LONDON (Thomson Reuters Foundation) - Oscar-winning British actor Mark Rylance has left behind the splendor of "Wolf Hall" and poetry of Shakespeare to appear in a film appealing for global support for the protection of indigenous communities and their land worldwide.

"Tribal peoples need to be respected as contemporary societies and their human rights protected," says Rylance in the film, which was launched by Survival International on Wednesday, urging people to join the campaign to protect tribal peoples.

"Together we can prevent the annihilation of tribal peoples," says Rylance, who has been an ambassador for the London-based human rights group since 2010.

The star of the BBC series "Wolf Hall" and Steven Spielberg's latest film, "The BFG", Rylance last year narrated the film, "Last of the Kawahiva", which highlighted the plight of the Kawahiva tribe, a tiny group of Indians who still live without external contact in the Brazilian Amazon.

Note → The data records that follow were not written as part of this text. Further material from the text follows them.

One subsystem of filtered-Reactions.tbl (DriesClose/Validation-PaRMMoSaHN), a genome-scale metabolic model of an organism or community that the file does not name: 10 reactions and 9 genes.

reaction | equation | compartment | EC | gene rule | PMID
(S)-Malate:NADP+ oxidoreductase(oxaloacetate-decarboxylating) | NADP + L-Malate -> CO2 + Pyruvate + NADPH | cytosol | 1.1.1.40 | NOEMGP_00400 | -
ATP:pyruvate,phosphate phosphotransferase | Pyruvate + ATP + Phosphate -> 2 H+ + AMP + PPi + Phosphoenolpyruvate | cytosol | 2.7.9.1 | NOEMGP_21845 | -
L-Aspartate:2-oxoglutarate aminotransferase | 2-Oxoglutarate + L-Aspartate <-> L-Glutamate + Oxaloacetate | cytosol | 2.6.1.1 | NOEMGP_12130 or NOEMGP_22015 | -
L-Phenylalanine:2-oxoglutarate aminotransferase | 2-Oxoglutarate + L-Phenylalanine <-> L-Glutamate + Phenylpyruvate | cytosol | 2.6.1.1, 2.6.1.57, 2.6.1.27 | NOEMGP_12130 or NOEMGP_18415 or NOEMGP_22015 | -
L-Tyrosine:2-oxoglutarate aminotransferase | 2-Oxoglutarate + L-Tyrosine <-> L-Glutamate + p-hydroxyphenylpyruvate | cytosol | 2.6.1.1 | NOEMGP_12130 or NOEMGP_18415 or NOEMGP_22015 | -
L-Cysteine:2-oxoglutarate aminotransferase | 2-Oxoglutarate + L-Cysteine <-> L-Glutamate + Mercaptopyruvate | cytosol | 2.6.1.1 | NOEMGP_12130 or NOEMGP_22015 | -
L-Cysteate:2-oxoglutarate aminotransferase | 2-Oxoglutarate + L-Cysteate <-> L-Glutamate + 3-Sulfopyruvate | cytosol | 2.6.1.1 | NOEMGP_12130 or NOEMGP_22015 | -
3-Sulfino-L-alanine:2-oxoglutarate aminotransferase | 2-Oxoglutarate + 3-Sulfinoalanine <-> L-Glutamate + 3-Sulfinopyruvate | cytosol | 2.6.1.1 | NOEMGP_12130 or NOEMGP_22015 | -
L-erythro-4-Hydroxyglutamate:2-oxoglutarate aminotransferase | 2-Oxoglutarate + (2S,4R)-2-amino-4-hydroxypentanedioate <-> L-Glutamate + (2R)-2-hydroxy-4-oxopentanedioate | cytosol | 2.6.1.1 | NOEMGP_10650 or NOEMGP_12130 or NOEMGP_22015 | -
oxaloacetate carboxy-lyase (pyruvate-forming) | H+ + Oxaloacetate -> CO2 + Pyruvate | cytosol | 1.1.1.40 | NOEMGP_03755 or NOEMGP_09870 or NOEMGP_18310 or NOEMGP_00400 | -

Genes: NOEMGP_21845, NOEMGP_00400, NOEMGP_03755, NOEMGP_09870, NOEMGP_18310, NOEMGP_12130, NOEMGP_22015, NOEMGP_18415, NOEMGP_10650

Subsystem: C4 photosynthetic carbon assimilation cycle, PEPCK type
De Novo Triacylglycerol Biosynthesis TG(20:3(8Z,11Z,14Z)/20:3(5Z,8Z,11Z)/22:5(7Z,10Z,13Z,16Z,19Z)) (SMP0035118, PW036020)

Organism: Homo sapiens
Category: Metabolite Pathway / Metabolic

Reactions and transport
1. NADH + Dihydroxyacetone phosphate + Hydrogen Ion => NAD + Glycerol 3-phosphate; enzyme: Glycerol-3-phosphate dehydrogenase [NAD(+)], cytoplasmic (GPD1)
2. Dihomo-gamma-Linolenoyl-CoA + Glycerol 3-phosphate => Coenzyme A + LPA(20:3(8Z,11Z,14Z)/0:0); enzyme: Glycerol-3-phosphate acyltransferase 1, mitochondrial (GPAM)
3. Meadoyl-CoA + LPA(20:3(8Z,11Z,14Z)/0:0) => Coenzyme A + PA(20:3(8Z,11Z,14Z)/20:3(5Z,8Z,11Z)); enzyme: 1-acyl-sn-glycerol-3-phosphate acyltransferase alpha (AGPAT1)
4. Water + PA(20:3(8Z,11Z,14Z)/20:3(5Z,8Z,11Z)) => DG(20:3(8Z,11Z,14Z)/20:3(5Z,8Z,11Z)/0:0) + Phosphate; enzyme: Phosphatidate phosphatase LPIN1 (LPIN1)
5. Clupanodonoyl-CoA + DG(20:3(8Z,11Z,14Z)/20:3(5Z,8Z,11Z)/0:0) => Coenzyme A + TG(20:3(8Z,11Z,14Z)/20:3(5Z,8Z,11Z)/22:5(7Z,10Z,13Z,16Z,19Z)); enzyme: Diacylglycerol O-acyltransferase 1 (DGAT1)

Linked pathways
Glycolysis via Dihydroxyacetone phosphate

Proteins
Glycerol-3-phosphate acyltransferase 1, mitochondrial (GPAM, Q9HCL2); Glycerol-3-phosphate dehydrogenase [NAD(+)], cytoplasmic (GPD1, P21695); 1-acyl-sn-glycerol-3-phosphate acyltransferase alpha (AGPAT1, Q99943); Diacylglycerol O-acyltransferase 1 (DGAT1, O75907); Phosphatidate phosphatase LPIN1 (LPIN1, Q14693)

Metabolites
Clupanodonoyl-CoA; Coenzyme A; DG(20:3(8Z,11Z,14Z)/20:3(5Z,8Z,11Z)/0:0); Dihomo-gamma-Linolenoyl-CoA; Dihydroxyacetone phosphate; Glycerol 3-phosphate; Hydrogen Ion; LPA(20:3(8Z,11Z,14Z)/0:0); Meadoyl-CoA; NAD; NADH; PA(20:3(8Z,11Z,14Z)/20:3(5Z,8Z,11Z)); Phosphate; TG(20:3(8Z,11Z,14Z)/20:3(5Z,8Z,11Z)/22:5(7Z,10Z,13Z,16Z,19Z)); Water

Summary
A triglyceride (TG, triacylglycerol, TAG, or triacylglyceride) is an ester derived from glycerol and three fatty acids. Triglycerides are the main constituents of body fat in humans and other animals, as well as vegetable fat. They are also present in the blood to enable the bidirectional transference of adipose fat and blood glucose from the liver, and are a major component of human skin oils. (Wikipedia) De novo biosynthesis of triglycerides is also known as the phosphatidic acid pathway, and it is mainly associated with the liver and adipose tissue. All membrane-localized enzymes are coloured dark green in the image. First, dihydroxyacetone phosphate (or glycerone phosphate) from glycolysis is used by the cytosolic enzyme glycerol-3-phosphate dehydrogenase [NAD(+)] to synthesize sn-glycerol 3-phosphate. Second, the mitochondrial outer membrane enzyme glycerol-3-phosphate acyltransferase esterifies an acyl-group to the sn-1 position of sn-glycerol 3-phosphate to form 1-acyl-sn-glycerol 3-phosphate (lysophosphatidic acid or LPA). The next three steps are localized to the endoplasmic reticulum membrane. The enzyme 1-acyl-sn-glycerol-3-phosphate acyltransferase converts LPA into phosphatidic acid (1,2-diacyl-sn-glycerol 3-phosphate) by esterifying an acyl-group to the sn-2 position of the glycerol backbone. Next, magnesium-dependent phosphatidate phosphatase catalyzes the conversion of phosphatidic acid into diacylglycerol. Last, the enzyme diacylglycerol O-acyltransferase synthesizes triacylglycerol from diacylglycerol and a fatty acyl-CoA.

References
PMID 18238778, PMID 21873652, PMID 16214399, PMID 8944226, PMID 24549054, PMID 7772607, PMID 14702039, PMID 17974005
## Leucine biosynthesis, 2-oxoisovalerate => 2-oxoisocaproate (module M00432, complete in this genome)
1. 3-Methyl-2-oxobutanoic acid + Acetyl-CoA <=> alpha-Isopropylmalate. alpha-Isopropylmalate + CoA <=> Acetyl-CoA + 3-Methyl-2-oxobutanoic acid + H2O (R01213, EC 2.3.3.13). Catalysed by 2-isopropylmalate synthase: Cycma_1011, Cycma_2379.
2. alpha-Isopropylmalate <=> (2R,3S)-3-Isopropylmalate. alpha-Isopropylmalate <=> 2-Isopropylmaleate + H2O (R03968, EC 4.2.1.33). Catalysed by 3-isopropylmalate/(R)-2-methylmalate dehydratase large subunit: Cycma_2380; 3-isopropylmalate/(R)-2-methylmalate dehydratase small subunit: Cycma_2381. Then: (2R,3S)-3-Isopropylmalate <=> 2-Isopropylmaleate + H2O (R04001, EC 4.2.1.33). Catalysed by 3-isopropylmalate/(R)-2-methylmalate dehydratase large subunit: Cycma_2380; 3-isopropylmalate/(R)-2-methylmalate dehydratase small subunit: Cycma_2381.
3. (2R,3S)-3-Isopropylmalate => 4-Methyl-2-oxopentanoate. (2R,3S)-3-Isopropylmalate + NAD+ <=> (2S)-2-Isopropyl-3-oxosuccinate + NADH + H+ (R04426, EC 1.1.1.85). Catalysed by 3-isopropylmalate dehydrogenase: Cycma_2383. Then: 4-Methyl-2-oxopentanoate + CO2 <=> (2S)-2-Isopropyl-3-oxosuccinate (R01652). Non-enzymatic.

## dTDP-L-Rha biosynthesis, Glc-1P => dTDP-L-Rha (module M00793, complete in this genome)
1. D-Glucose 1-phosphate <=> dTDP-glucose. dTTP + D-Glucose 1-phosphate <=> Diphosphate + dTDP-glucose (R02328, EC 2.7.7.24). Catalysed by glucose-1-phosphate thymidylyltransferase: Cycma_2715.
2. dTDP-glucose <=> dTDP-4-oxo-6-deoxy-D-glucose. dTDP-glucose <=> dTDP-4-oxo-6-deoxy-D-glucose + H2O (R06513, EC 4.2.1.46). Catalysed by dTDP-glucose 4,6-dehydratase: Cycma_4915.
3. dTDP-4-oxo-6-deoxy-D-glucose <=> dTDP-4-dehydro-beta-L-rhamnose (R06514, EC 5.1.3.13). Catalysed by dTDP-4-dehydrorhamnose 3,5-epimerase: Cycma_1332, Cycma_1451.
4. dTDP-4-dehydro-beta-L-rhamnose <=> dTDP-L-rhamnose. dTDP-L-rhamnose + NADP+ <=> dTDP-4-dehydro-beta-L-rhamnose + NADPH + H+ (R02777, EC 1.1.1.133). Catalysed by dTDP-4-dehydrorhamnose reductase: Cycma_0806.

## Astaxanthin biosynthesis, beta-carotene => astaxanthin (module M01044, complete in this genome)
1. beta-Carotene <=> Echinenone. beta-Carotene + 2 Reduced acceptor + 2 Oxygen <=> Echinenone + 2 Acceptor + 3 H2O (R05345, EC 1.14.99.63). Catalysed by beta-carotene/zeaxanthin 4-ketolase: Cycma_1287.
2. Echinenone <=> Canthaxanthin. Echinenone + 2 Reduced acceptor + 2 Oxygen <=> Canthaxanthin + 2 Acceptor + 3 H2O (R07563, EC 1.14.99.63). Catalysed by beta-carotene/zeaxanthin 4-ketolase: Cycma_1287.
3. Canthaxanthin <=> Phoenicoxanthin. Canthaxanthin + 2 Reduced ferredoxin + H+ + Oxygen <=> Phoenicoxanthin + 2 Oxidized ferredoxin + H2O (R07568, EC 1.14.15.24). Catalysed by beta-carotene 3-hydroxylase: Cycma_2040.
4. Phoenicoxanthin <=> Astaxanthin. Phoenicoxanthin + 2 Reduced ferredoxin + H+ + Oxygen <=> Astaxanthin + 2 Oxidized ferredoxin + H2O (R07572, EC 1.14.15.24). Catalysed by beta-carotene 3-hydroxylase: Cycma_2040.
Valine/isoleucine biosynthesis, pyruvate => valine / 2-oxobutanoate => isoleucine (module M00019, complete in this genome):
Step 1: Pyruvate <=> (S)-2-Acetolactate. (S)-2-Acetolactate + CO2 <=> 2 Pyruvate (R00226, EC 2.2.1.6). Catalysed by acetolactate synthase I/II/III large subunit: Mvan_1352, Mvan_2122, Mvan_4954, Mvan_5213; acetolactate synthase I/III small subunit: Mvan_2123.
Step 2: (S)-2-Acetolactate <=> 3-Hydroxy-3-methyl-2-oxobutanoic acid (R05071, EC 1.1.1.86). Catalysed by ketol-acid reductoisomerase: Mvan_2124.
Step 3: 3-Hydroxy-3-methyl-2-oxobutanoic acid <=> (R)-2,3-Dihydroxy-3-methylbutanoate. (R)-2,3-Dihydroxy-3-methylbutanoate + NADP+ <=> 3-Hydroxy-3-methyl-2-oxobutanoic acid + NADPH + H+ (R04440, EC 1.1.1.86). Catalysed by ketol-acid reductoisomerase: Mvan_2124.
- Alternative to steps 2-3: (S)-2-Acetolactate => (R)-2,3-Dihydroxy-3-methylbutanoate. (R)-2,3-Dihydroxy-3-methylbutanoate + NADP+ <=> (S)-2-Acetolactate + NADPH + H+ (R04439, EC 1.1.1.86). Catalysed by ketol-acid reductoisomerase: Mvan_2124.
Step 4: (R)-2,3-Dihydroxy-3-methylbutanoate <=> 3-Methyl-2-oxobutanoic acid. (R)-2,3-Dihydroxy-3-methylbutanoate <=> 3-Methyl-2-oxobutanoic acid + H2O (R04441, EC 4.2.1.9). Catalysed by dihydroxy-acid dehydratase: Mvan_0173, Mvan_1161.
Step 5: 3-Methyl-2-oxobutanoic acid <=> L-Valine. L-Valine + 2-Oxoglutarate <=> 3-Methyl-2-oxobutanoic acid + L-Glutamate (R01214, EC 2.6.1.42). Catalysed by branched-chain amino acid aminotransferase: Mvan_3573, Mvan_4516.
Step 6: New starting compound: 2-Oxobutanoate <=> (S)-2-Aceto-2-hydroxybutanoate. Pyruvate + 2-Oxobutanoate <=> (S)-2-Aceto-2-hydroxybutanoate + CO2 (R08648, EC 2.2.1.6). Catalysed by acetolactate synthase I/II/III large subunit: Mvan_1352, Mvan_2122, Mvan_4954, Mvan_5213; acetolactate synthase I/III small subunit: Mvan_2123.
Step 7: (S)-2-Aceto-2-hydroxybutanoate <=> (R)-3-Hydroxy-3-methyl-2-oxopentanoate (R05069, EC 1.1.1.86). Catalysed by ketol-acid reductoisomerase: Mvan_2124.
Step 8: (R)-3-Hydroxy-3-methyl-2-oxopentanoate <=> (R)-2,3-Dihydroxy-3-methylpentanoate. (R)-2,3-Dihydroxy-3-methylpentanoate + NADP+ <=> (R)-3-Hydroxy-3-methyl-2-oxopentanoate + NADPH + H+ (R05068, EC 1.1.1.86). Catalysed by ketol-acid reductoisomerase: Mvan_2124.
Step 9: (R)-2,3-Dihydroxy-3-methylpentanoate <=> (S)-3-Methyl-2-oxopentanoic acid. (R)-2,3-Dihydroxy-3-methylpentanoate <=> (S)-3-Methyl-2-oxopentanoic acid + H2O (R05070, EC 4.2.1.9). Catalysed by dihydroxy-acid dehydratase: Mvan_0173, Mvan_1161.
Step 10: (S)-3-Methyl-2-oxopentanoic acid <=> L-Isoleucine. L-Isoleucine + 2-Oxoglutarate <=> (S)-3-Methyl-2-oxopentanoic acid + L-Glutamate (R02199, EC 2.6.1.42). Catalysed by branched-chain amino acid aminotransferase: Mvan_3573, Mvan_4516.

Histidine biosynthesis, PRPP => histidine (module M00026, complete in this genome):
Step 1: 5-Phospho-alpha-D-ribose 1-diphosphate <=> 1-(5-Phospho-D-ribosyl)-ATP. 1-(5-Phospho-D-ribosyl)-ATP + Diphosphate <=> ATP + 5-Phospho-alpha-D-ribose 1-diphosphate (R01071, EC 2.4.2.17). Catalysed by ATP phosphoribosyltransferase: Mvan_3470.
Step 2: 1-(5-Phospho-D-ribosyl)-ATP <=> Phosphoribosyl-AMP. 1-(5-Phospho-D-ribosyl)-ATP + H2O <=> Phosphoribosyl-AMP + Diphosphate (R04035, EC 3.6.1.31). Catalysed by phosphoribosyl-ATP pyrophosphohydrolase: Mvan_3471.
Step 3: Phosphoribosyl-AMP <=> 5-(5-Phospho-D-ribosylaminoformimino)-1-(5-phosphoribosyl)-imidazole-4-carboxamide. Phosphoribosyl-AMP + H2O <=> 5-(5-Phospho-D-ribosylaminoformimino)-1-(5-phosphoribosyl)-imidazole-4-carboxamide (R04037, EC 3.5.4.19). Catalysed by phosphoribosyl-AMP cyclohydrolase: Mvan_2811.
Step 4: 5-(5-Phospho-D-ribosylaminoformimino)-1-(5-phosphoribosyl)-imidazole-4-carboxamide <=> N-(5'-Phospho-D-1'-ribulosylformimino)-5-amino-1-(5''-phospho-D-ribosyl)-4-imidazolecarboxamide (R04640, EC 5.3.1.16). Catalysed by phosphoribosyl isomerase A: Mvan_2808.
Step 5: N-(5'-Phospho-D-1'-ribulosylformimino)-5-amino-1-(5''-phospho-D-ribosyl)-4-imidazolecarboxamide <=> D-erythro-1-(Imidazol-4-yl)glycerol 3-phosphate. N-(5'-Phospho-D-1'-ribulosylformimino)-5-amino-1-(5''-phospho-D-ribosyl)-4-imidazolecarboxamide + L-Glutamine <=> D-erythro-1-(Imidazol-4-yl)glycerol 3-phosphate + 1-(5'-Phosphoribosyl)-5-amino-4-imidazolecarboxamide + L-Glutamate (R04558, EC 4.3.2.10). Catalysed by imidazole glycerol-phosphate synthase subunit HisF: Mvan_2810; imidazole glycerol-phosphate synthase subunit HisH: Mvan_2807.
Step 6: D-erythro-1-(Imidazol-4-yl)glycerol 3-phosphate <=> 3-(Imidazol-4-yl)-2-oxopropyl phosphate. D-erythro-1-(Imidazol-4-yl)glycerol 3-phosphate <=> 3-(Imidazol-4-yl)-2-oxopropyl phosphate + H2O (R03457, EC 4.2.1.19). Catalysed by imidazoleglycerol-phosphate dehydratase: Mvan_2806.
Step 7: 3-(Imidazol-4-yl)-2-oxopropyl phosphate <=> L-Histidinol phosphate. L-Histidinol phosphate + 2-Oxoglutarate <=> 3-(Imidazol-4-yl)-2-oxopropyl phosphate + L-Glutamate (R03243, EC 2.6.1.9). Catalysed by histidinol-phosphate aminotransferase: Mvan_1355, Mvan_2805, Mvan_5611.
Step 8: L-Histidinol phosphate <=> L-Histidinol. L-Histidinol phosphate + H2O <=> L-Histidinol + Orthophosphate (R03013, EC 3.1.3.15). Catalysed by histidinol-phosphatase: Mvan_1908.
Step 9: L-Histidinol <=> L-Histidinal. L-Histidinol + NAD+ <=> L-Histidinal + NADH + H+ (R03012, EC 1.1.1.23). Catalysed by histidinol dehydrogenase: Mvan_2804.
Step 10: L-Histidinal <=> L-Histidine. L-Histidinal + H2O + NAD+ <=> L-Histidine + NADH + H+ (R01163, EC 1.1.1.23). Catalysed by histidinol dehydrogenase: Mvan_2804.

C5 isoprenoid biosynthesis, non-mevalonate pathway (module M00096, complete in this genome):
Step 1: D-Glyceraldehyde 3-phosphate + Pyruvate <=> 1-Deoxy-D-xylulose 5-phosphate. Pyruvate + D-Glyceraldehyde 3-phosphate <=> 1-Deoxy-D-xylulose 5-phosphate + CO2 (R05636, EC 2.2.1.7). Catalysed by 1-deoxy-D-xylulose-5-phosphate synthase: Mvan_2477.
Step 2: 1-Deoxy-D-xylulose 5-phosphate <=> 2-C-Methyl-D-erythritol 4-phosphate. 2-C-Methyl-D-erythritol 4-phosphate + NADP+ <=> 1-Deoxy-D-xylulose 5-phosphate + NADPH + H+ (R05688, EC 1.1.1.267). Catalysed by 1-deoxy-D-xylulose-5-phosphate reductoisomerase: Mvan_2260.
Step 3: 2-C-Methyl-D-erythritol 4-phosphate <=> 4-(Cytidine 5'-diphospho)-2-C-methyl-D-erythritol. 2-C-Methyl-D-erythritol 4-phosphate + CTP <=> 4-(Cytidine 5'-diphospho)-2-C-methyl-D-erythritol + Diphosphate (R05633, EC 2.7.7.60). Catalysed by 2-C-methyl-D-erythritol 4-phosphate cytidylyltransferase: Mvan_4129, Mvan_4130.
Step 4: 4-(Cytidine 5'-diphospho)-2-C-methyl-D-erythritol <=> 2-Phospho-4-(cytidine 5'-diphospho)-2-C-methyl-D-erythritol. 4-(Cytidine 5'-diphospho)-2-C-methyl-D-erythritol + ATP <=> 2-Phospho-4-(cytidine 5'-diphospho)-2-C-methyl-D-erythritol + ADP (R05634, EC 2.7.1.148). Catalysed by 4-diphosphocytidyl-2-C-methyl-D-erythritol kinase: Mvan_4799.
Step 5: 2-Phospho-4-(cytidine 5'-diphospho)-2-C-methyl-D-erythritol <=> 2-C-Methyl-D-erythritol 2,4-cyclodiphosphate. 2-Phospho-4-(cytidine 5'-diphospho)-2-C-methyl-D-erythritol <=> 2-C-Methyl-D-erythritol 2,4-cyclodiphosphate + CMP (R05637, EC 4.6.1.12). Catalysed by 2-C-methyl-D-erythritol 2,4-cyclodiphosphate synthase: Mvan_5339.
Step 6: 2-C-Methyl-D-erythritol 2,4-cyclodiphosphate <=> 1-Hydroxy-2-methyl-2-butenyl 4-diphosphate. 2-C-Methyl-D-erythritol 2,4-cyclodiphosphate + 2 Reduced ferredoxin <=> 1-Hydroxy-2-methyl-2-butenyl 4-diphosphate + H2O + 2 Oxidized ferredoxin (R08689, EC 1.17.7.1). Catalysed by (E)-4-hydroxy-3-methylbut-2-enyl-diphosphate synthase: Mvan_2262. Alternatively: 1-Hydroxy-2-methyl-2-butenyl 4-diphosphate + H2O + Oxidized flavodoxin <=> 2-C-Methyl-D-erythritol 2,4-cyclodiphosphate + Reduced flavodoxin (R10859, EC 1.17.7.3). Catalysed by (E)-4-hydroxy-3-methylbut-2-enyl-diphosphate synthase: Mvan_2262.
Step 7: 1-Hydroxy-2-methyl-2-butenyl 4-diphosphate <=> Isopentenyl diphosphate. 1-Hydroxy-2-methyl-2-butenyl 4-diphosphate + 2 Reduced ferredoxin + 2 H+ <=> Isopentenyl diphosphate + 2 Oxidized ferredoxin + H2O (R05884, EC 1.17.7.4). Catalysed by 4-hydroxy-3-methylbut-2-en-1-yl diphosphate reductase: Mvan_4631.
Step 8: Isopentenyl diphosphate <=> Dimethylallyl diphosphate (R01123, EC 5.3.3.2). Catalysed by isopentenyl-diphosphate Delta-isomerase: Mvan_1582, Mvan_2176.

Siroheme biosynthesis, glutamyl-tRNA => siroheme (module M00846, complete in this genome):
Step 1: L-Glutamyl-tRNA(Glu) <=> (S)-4-Amino-5-oxopentanoate. L-Glutamyl-tRNA(Glu) + NADPH + H+ <=> (S)-4-Amino-5-oxopentanoate + tRNA(Glu) + NADP+ (R04109, EC 1.2.1.70). Catalysed by glutamyl-tRNA reductase: Mvan_0844.
Step 2: (S)-4-Amino-5-oxopentanoate <=> 5-Aminolevulinate. 5-Aminolevulinate <=> (S)-4-Amino-5-oxopentanoate (R02272, EC 5.4.3.8). Catalysed by glutamate-1-semialdehyde 2,1-aminomutase: Mvan_0864.
Step 3: 5-Aminolevulinate <=> Porphobilinogen. 2 5-Aminolevulinate <=> Porphobilinogen + 2 H2O (R00036, EC 4.2.1.24). Catalysed by porphobilinogen synthase: Mvan_0847.
Step 4: Porphobilinogen <=> Hydroxymethylbilane. 4 Porphobilinogen + H2O <=> Hydroxymethylbilane + 4 Ammonia (R00084, EC 2.5.1.61). Catalysed by hydroxymethylbilane synthase: Mvan_0845.
Step 5: Hydroxymethylbilane <=> Uroporphyrinogen III. Hydroxymethylbilane <=> Uroporphyrinogen III + H2O (R03165, EC 4.2.1.75). Catalysed by uroporphyrinogen-III synthase: Mvan_0301; uroporphyrinogen III methyltransferase / synthase: Mvan_0846.
Step 6: Uroporphyrinogen III <=> Precorrin 2. 2 S-Adenosyl-L-methionine + Uroporphyrinogen III <=> 2 S-Adenosyl-L-homocysteine + Precorrin 2 (R03194, EC 2.1.1.107). Catalysed by uroporphyrin-III C-methyltransferase / precorrin-2 dehydrogenase / sirohydrochlorin ferrochelatase: Mvan_2305; uroporphyrinogen III methyltransferase / synthase: Mvan_0846.
Step 7: Precorrin 2 <=> Sirohydrochlorin. Precorrin 2 + NAD+ <=> Sirohydrochlorin + NADH + H+ (R03947, EC 1.3.1.76). Catalysed by uroporphyrin-III C-methyltransferase / precorrin-2 dehydrogenase / sirohydrochlorin ferrochelatase: Mvan_2305.
Step 8: Sirohydrochlorin <=> Siroheme. Siroheme + 2 H+ <=> Fe2+ + Sirohydrochlorin (R02864, EC 4.99.1.4). Catalysed by uroporphyrin-III C-methyltransferase / precorrin-2 dehydrogenase / sirohydrochlorin ferrochelatase: Mvan_2305.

That film was part of a campaign led by Rylance which resulted in 14,000 emails sent to Brazil's government, which responded with a pledge to map and protect the tribe's land.

On April 19, Justice Minister Eugenio Aragao signed the decree creating the protected territory in a move seen as a significant gain for indigenous Amazon tribes.

However, with President Dilma Rousseff facing impeachment and Brazil gripped by recession, Survival International now fears that powerful business interests could access the tribe's land and resources unless the decree is implemented soon.

The debate about how best to protect uncontacted tribes has polarised experts. Last week, the Brazilian government criticized a suggestion by two U.S. anthropologists in Science magazine that forcing contact with South America's isolated tribes was the only way to ensure their survival.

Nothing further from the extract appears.